Not only is the Erdogan government at war with its own powerful military but the Ergenekon trials resulted not just in purges of the high ranking military (one in five Turkish generals are in jail - based some say - on questionable trials) leaving the country militarily weaker than it was. The government has also convicted a record number of opposition journalists all the while fighting seemingly never-ending battles with Kurdish separatists - yet the economy does remarkably well.
Kurds make up approximately 20 percent of Turkey’s population although the numbers are guestimates because the census counts people by religion, not ethnicity. Most Kurds, like Turks, are Sunni Muslim. The Turkish government, previously a supporter of the Syria’s Alawite Assad regime, changed course by 180 degrees over a year ago – housing thousands of its neighbors’ war refugees, advising rebel leaders, arming the fighters and publically calling for the regime to abdicate.
DHKP/C
The Revolutionary People’s Liberation Party-Front (DHKP/C) is not just a left wing organization on the US list of terrorist organizations known for targeting American military and diplomats in years past but also an organization with past ties to the Assads. So was Syria the instigator in Sanli’s attack on the US Embassy in Ankara? Did Putin’s KGB play a murky behind the scenes role or did Russia simply watch it happen like most everyone else?
The Russian government continues to support Syria’s Bashar Assad for prestige reasons and likely also historical ones - Russia’s ties with Bashar’s father during the Soviet period fit well with his Ba’athist regime’s leftist lean. The Assads, themselves, are not Communists and did not impose a Communist economic system on the country, but they represent the military wing of the Syrian Ba’ath Party whose ideology combines Arab nationalism, socialism, pan-Arabism and anti-imperialism.
Over the years, the Assads have supported Syria’s minority religions as well as wealthy Damascus merchants for practical reasons: the Alawites are a minority Shiite sect in a Sunni Muslim majority country and even though the Assads have ruled the country with an iron fist for decades, they still need the support of other minorities to stay in power.
Russian Support for the Assad Regime
Putin’s current argument for Russia’s support of the Syrian regime is that the country’s rebels have been infiltrated and are increasingly dominated by militant, anti-western Islamic Salafists financed by Saudi Arabia and Qatar. He likely has a point.

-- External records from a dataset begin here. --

r_3494: IPC synthase (PI (1-18:0, 2-16:1) ceramide-4 (C24)) | ceramide-4 (C24) [Golgi] + 1-phosphatidyl-1D-myo-inositol (1-18:0, 2-16:1) [Golgi membrane] -> inositol-P-ceramide D (C24) [Golgi] + diglyceride (1-18:0, 2-16:1) [Golgi membrane] | several | - | KEI1 [YDR367W] and AUR1 [YKL004W] | -
r_3502: IPC synthase (PI (1-18:0, 2-16:1) ceramide-4 (C26)) | ceramide-4 (C26) [Golgi] + 1-phosphatidyl-1D-myo-inositol (1-18:0, 2-16:1) [Golgi membrane] -> inositol-P-ceramide D (C26) [Golgi] + diglyceride (1-18:0, 2-16:1) [Golgi membrane] | several | - | KEI1 [YDR367W] and AUR1 [YKL004W] | -
r_3839: 1-phosphatidyl-1D-myo-inositol (1-18:0, 2-16:1) transport, ER membrane-vacuolar membrane | 1-phosphatidyl-1D-myo-inositol (1-18:0, 2-16:1) [endoplasmic reticulum membrane] <-> 1-phosphatidyl-1D-myo-inositol (1-18:0, 2-16:1) [vacuolar membrane] | several | - | - | -
r_3871: 1-phosphatidyl-1D-myo-inositol (1-18:0, 2-16:1) transport, ER membrane-cell envelope | 1-phosphatidyl-1D-myo-inositol (1-18:0, 2-16:1) [endoplasmic reticulum membrane] <-> 1-phosphatidyl-1D-myo-inositol (1-18:0, 2-16:1) [cell envelope] | several | - | - | -
r_3931: 1-phosphatidyl-1D-myo-inositol (1-18:0, 2-16:1) transport, ER membrane-nucleus | 1-phosphatidyl-1D-myo-inositol (1-18:0, 2-16:1) [endoplasmic reticulum membrane] <-> 1-phosphatidyl-1D-myo-inositol (1-18:0, 2-16:1) [nucleus] | several | - | - | -
r_3565: 1-phosphatidyl-1D-myo-inositol (1-18:1, 2-16:1) transport, cytoplasm-ER membrane | 1-phosphatidyl-1D-myo-inositol (1-18:1, 2-16:1) [cytoplasm] <-> 1-phosphatidyl-1D-myo-inositol (1-18:1, 2-16:1) [endoplasmic reticulum membrane] | several | - | - | -
r_3808: 1-phosphatidyl-1D-myo-inositol (1-18:1, 2-16:1) transport, ER membrane-Golgi membrane | 1-phosphatidyl-1D-myo-inositol (1-18:1, 2-16:1) [endoplasmic reticulum membrane] <-> 1-phosphatidyl-1D-myo-inositol (1-18:1, 2-16:1) [Golgi membrane] | several | - | - | -
r_3351: inositolphosphotransferase (PI (1-18:1, 2-16:1) MIPC-A (C24)) | mannosylinositol phosphorylceramide A (C24) [Golgi] + 1-phosphatidyl-1D-myo-inositol (1-18:1, 2-16:1) [Golgi membrane] -> inositol phosphomannosylinositol phosphoceramide A (C24) [Golgi] + diglyceride (1-18:1, 2-16:1) [Golgi membrane] | several | - | IPT1 [YDR072C] | -
r_3359: inositolphosphotransferase (PI (1-18:1, 2-16:1) MIPC-A (C26)) | mannosylinositol phosphorylceramide A (C26) [Golgi] + 1-phosphatidyl-1D-myo-inositol (1-18:1, 2-16:1) [Golgi membrane] -> inositol phosphomannosylinositol phosphoceramide A (C26) [Golgi] + diglyceride (1-18:1, 2-16:1) [Golgi membrane] | several | - | IPT1 [YDR072C] | -
r_3367: inositolphosphotransferase (PI (1-18:1, 2-16:1) MIPC-B' (C24)) | mannosylinositol phosphorylceramide B' (C24) [Golgi] + 1-phosphatidyl-1D-myo-inositol (1-18:1, 2-16:1) [Golgi membrane] -> inositol phosphomannosylinositol phosphoceramide B' (C24) [Golgi] + diglyceride (1-18:1, 2-16:1) [Golgi membrane] | several | - | IPT1 [YDR072C] | -
r_3375: inositolphosphotransferase (PI (1-18:1, 2-16:1) MIPC-B' (C26)) | mannosylinositol phosphorylceramide B' (C26) [Golgi] + 1-phosphatidyl-1D-myo-inositol (1-18:1, 2-16:1) [Golgi membrane] -> inositol phosphomannosylinositol phosphoceramide B' (C26) [Golgi] + diglyceride (1-18:1, 2-16:1) [Golgi membrane] | several | - | IPT1 [YDR072C] | -
r_3383: inositolphosphotransferase (PI (1-18:1, 2-16:1) MIPC-B (C24)) | mannosylinositol phosphorylceramide B (C24) [Golgi] + 1-phosphatidyl-1D-myo-inositol (1-18:1, 2-16:1) [Golgi membrane] -> inositol phosphomannosylinositol phosphoceramide B (C24) [Golgi] + diglyceride (1-18:1, 2-16:1) [Golgi membrane] | several | - | IPT1 [YDR072C] | -
r_3391: inositolphosphotransferase (PI (1-18:1, 2-16:1) MIPC-B (C26)) | mannosylinositol phosphorylceramide B (C26) [Golgi] + 1-phosphatidyl-1D-myo-inositol (1-18:1, 2-16:1) [Golgi membrane] -> inositol phosphomannosylinositol phosphoceramide B (C26) [Golgi] + diglyceride (1-18:1, 2-16:1) [Golgi membrane] | several | - | IPT1 [YDR072C] | -
r_3399: inositolphosphotransferase (PI (1-18:1, 2-16:1) MIPC-C (C24)) | mannosylinositol phosphorylceramide C (C24) [Golgi] + 1-phosphatidyl-1D-myo-inositol (1-18:1, 2-16:1) [Golgi membrane] -> inositol phosphomannosylinositol phosphoceramide C (C24) [Golgi] + diglyceride (1-18:1, 2-16:1) [Golgi membrane] | several | - | IPT1 [YDR072C] | -
r_3407: inositolphosphotransferase (PI (1-18:1, 2-16:1) MIPC-C (C26)) | mannosylinositol phosphorylceramide C (C26) [Golgi] + 1-phosphatidyl-1D-myo-inositol (1-18:1, 2-16:1) [Golgi membrane] -> inositol phosphomannosylinositol phosphoceramide C (C26) [Golgi] + diglyceride (1-18:1, 2-16:1) [Golgi membrane] | several | - | IPT1 [YDR072C] | -
r_3415: inositolphosphotransferase (PI (1-18:1, 2-16:1) MIPC-D (C24)) | mannosylinositol phosphorylceramide D (C24) [Golgi] + 1-phosphatidyl-1D-myo-inositol (1-18:1, 2-16:1) [Golgi membrane] -> inositol phosphomannosylinositol phosphoceramide D (C24) [Golgi] + diglyceride (1-18:1, 2-16:1) [Golgi membrane] | several | - | IPT1 [YDR072C] | -
r_3423: inositolphosphotransferase (PI (1-18:1, 2-16:1) MIPC-D (C26)) | mannosylinositol phosphorylceramide D (C26) [Golgi] + 1-phosphatidyl-1D-myo-inositol (1-18:1, 2-16:1) [Golgi membrane] -> inositol phosphomannosylinositol phosphoceramide D (C26) [Golgi] + diglyceride (1-18:1, 2-16:1) [Golgi membrane] | several | - | IPT1 [YDR072C] | -
r_3431: IPC synthase (PI (1-18:1, 2-16:1) ceramide-1 (C24)) | ceramide-1 (C24) [Golgi] + 1-phosphatidyl-1D-myo-inositol (1-18:1, 2-16:1) [Golgi membrane] -> inositol-P-ceramide A (C24) [Golgi] + diglyceride (1-18:1, 2-16:1) [Golgi membrane] | several | - | KEI1 [YDR367W] and AUR1 [YKL004W] | -
r_3439: IPC synthase (PI (1-18:1, 2-16:1) ceramide-1 (C26)) | ceramide-1 (C26) [Golgi] + 1-phosphatidyl-1D-myo-inositol (1-18:1, 2-16:1) [Golgi membrane] -> inositol-P-ceramide A (C26) [Golgi] + diglyceride (1-18:1, 2-16:1) [Golgi membrane] | several | - | KEI1 [YDR367W] and AUR1 [YKL004W] | -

But perhaps had the Russians been less enthusiastic about supporting Assad during the early days of the uprising, Salafists from elsewhere would not have moved in – because there’s little evidence that the majority are home grown. Unfortunately, the longer the civil war continues, the more likely the Salafists will grow.
During the 1970s, it was pretty clear that the Soviets had a finger – or more – in left wing Turkish extremist terrorist groups – like Devsol (the Revolutionary People’s Liberation Party-Front’s precursor). One has to wonder then whether any ties still exist - albeit with Russian not Soviet intelligence – even though the Communists no longer rule Russia and the Soviet Union is long gone.
So who did send Ecevit Sanli to his early grave in the name of left-wing revolutionary anti-imperialism martyrdom? And was his death a solitary event or a sign of things to come?